After locating the line with "Glycolysis via Dihydroxyacetone phosphate", retype it and every later line exactly, stopping at the end of the records.

(Extracted data entries)
******************************

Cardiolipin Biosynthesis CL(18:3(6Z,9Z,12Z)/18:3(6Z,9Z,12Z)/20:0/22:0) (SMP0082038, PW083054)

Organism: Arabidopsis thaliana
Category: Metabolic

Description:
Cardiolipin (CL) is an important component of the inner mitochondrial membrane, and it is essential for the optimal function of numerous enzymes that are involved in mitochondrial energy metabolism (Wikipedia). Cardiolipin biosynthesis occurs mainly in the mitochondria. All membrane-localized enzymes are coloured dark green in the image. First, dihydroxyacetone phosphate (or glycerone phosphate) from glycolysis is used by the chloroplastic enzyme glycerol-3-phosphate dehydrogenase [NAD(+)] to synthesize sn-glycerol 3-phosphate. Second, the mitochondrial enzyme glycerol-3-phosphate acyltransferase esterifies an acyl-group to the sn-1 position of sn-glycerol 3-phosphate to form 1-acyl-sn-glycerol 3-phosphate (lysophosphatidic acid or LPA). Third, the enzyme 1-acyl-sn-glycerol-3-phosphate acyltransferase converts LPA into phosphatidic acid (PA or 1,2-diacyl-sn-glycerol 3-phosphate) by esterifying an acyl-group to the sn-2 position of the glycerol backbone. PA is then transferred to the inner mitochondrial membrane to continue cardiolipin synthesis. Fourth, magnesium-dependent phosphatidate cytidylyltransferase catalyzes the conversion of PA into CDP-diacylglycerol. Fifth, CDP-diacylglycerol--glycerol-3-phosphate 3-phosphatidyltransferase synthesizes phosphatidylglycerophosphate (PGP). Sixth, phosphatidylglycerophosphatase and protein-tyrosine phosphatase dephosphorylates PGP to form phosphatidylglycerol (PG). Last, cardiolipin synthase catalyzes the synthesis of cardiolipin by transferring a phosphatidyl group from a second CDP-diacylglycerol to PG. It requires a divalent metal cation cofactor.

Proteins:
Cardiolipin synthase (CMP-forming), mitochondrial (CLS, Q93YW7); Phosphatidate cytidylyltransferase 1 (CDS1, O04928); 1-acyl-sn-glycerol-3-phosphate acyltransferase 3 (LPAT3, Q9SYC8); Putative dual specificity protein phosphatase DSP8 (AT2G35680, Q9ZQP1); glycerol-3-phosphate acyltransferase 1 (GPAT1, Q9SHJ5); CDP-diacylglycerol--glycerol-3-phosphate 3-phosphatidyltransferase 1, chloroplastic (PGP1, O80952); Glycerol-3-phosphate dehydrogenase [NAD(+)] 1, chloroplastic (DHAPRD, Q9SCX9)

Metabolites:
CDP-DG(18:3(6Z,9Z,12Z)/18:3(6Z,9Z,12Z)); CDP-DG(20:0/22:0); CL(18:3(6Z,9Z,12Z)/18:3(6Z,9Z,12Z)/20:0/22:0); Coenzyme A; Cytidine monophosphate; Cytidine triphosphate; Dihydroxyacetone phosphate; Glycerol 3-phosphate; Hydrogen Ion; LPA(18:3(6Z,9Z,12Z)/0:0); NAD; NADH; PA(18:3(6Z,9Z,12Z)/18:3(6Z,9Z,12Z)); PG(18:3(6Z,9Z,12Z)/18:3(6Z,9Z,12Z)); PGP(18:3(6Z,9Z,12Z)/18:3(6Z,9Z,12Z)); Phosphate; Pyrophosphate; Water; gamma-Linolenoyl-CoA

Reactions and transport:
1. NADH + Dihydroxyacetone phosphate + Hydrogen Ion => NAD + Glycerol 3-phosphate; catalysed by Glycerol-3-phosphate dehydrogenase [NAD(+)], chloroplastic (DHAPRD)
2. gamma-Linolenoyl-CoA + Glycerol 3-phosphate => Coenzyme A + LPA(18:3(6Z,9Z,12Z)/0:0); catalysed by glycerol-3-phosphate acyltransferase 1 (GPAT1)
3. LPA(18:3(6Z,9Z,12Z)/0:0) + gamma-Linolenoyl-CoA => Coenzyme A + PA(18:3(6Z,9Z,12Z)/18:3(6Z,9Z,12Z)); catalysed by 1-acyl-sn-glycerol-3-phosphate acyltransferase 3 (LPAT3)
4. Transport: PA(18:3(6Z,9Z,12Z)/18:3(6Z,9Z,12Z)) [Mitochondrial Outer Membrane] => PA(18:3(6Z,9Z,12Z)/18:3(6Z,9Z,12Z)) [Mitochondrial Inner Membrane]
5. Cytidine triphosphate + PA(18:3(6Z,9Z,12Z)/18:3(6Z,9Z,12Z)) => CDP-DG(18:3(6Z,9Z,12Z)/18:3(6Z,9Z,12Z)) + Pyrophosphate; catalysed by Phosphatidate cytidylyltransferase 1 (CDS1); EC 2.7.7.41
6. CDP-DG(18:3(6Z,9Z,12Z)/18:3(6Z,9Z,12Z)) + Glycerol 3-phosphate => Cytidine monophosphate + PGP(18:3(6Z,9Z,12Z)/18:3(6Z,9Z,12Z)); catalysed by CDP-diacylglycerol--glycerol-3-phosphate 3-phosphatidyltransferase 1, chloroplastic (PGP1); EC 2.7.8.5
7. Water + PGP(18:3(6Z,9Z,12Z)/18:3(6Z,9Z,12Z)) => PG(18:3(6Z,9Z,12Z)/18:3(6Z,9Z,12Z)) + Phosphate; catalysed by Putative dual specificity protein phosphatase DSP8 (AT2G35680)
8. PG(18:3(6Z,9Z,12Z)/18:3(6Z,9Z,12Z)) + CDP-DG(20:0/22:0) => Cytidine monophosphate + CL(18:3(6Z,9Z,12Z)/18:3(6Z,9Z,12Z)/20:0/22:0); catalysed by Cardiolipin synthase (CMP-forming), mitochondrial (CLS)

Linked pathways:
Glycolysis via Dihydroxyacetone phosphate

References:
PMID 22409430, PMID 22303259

******************************

ANSWER BELOW ▸
Glycolysis via Dihydroxyacetone phosphate

References:
PMID 22409430, PMID 22303259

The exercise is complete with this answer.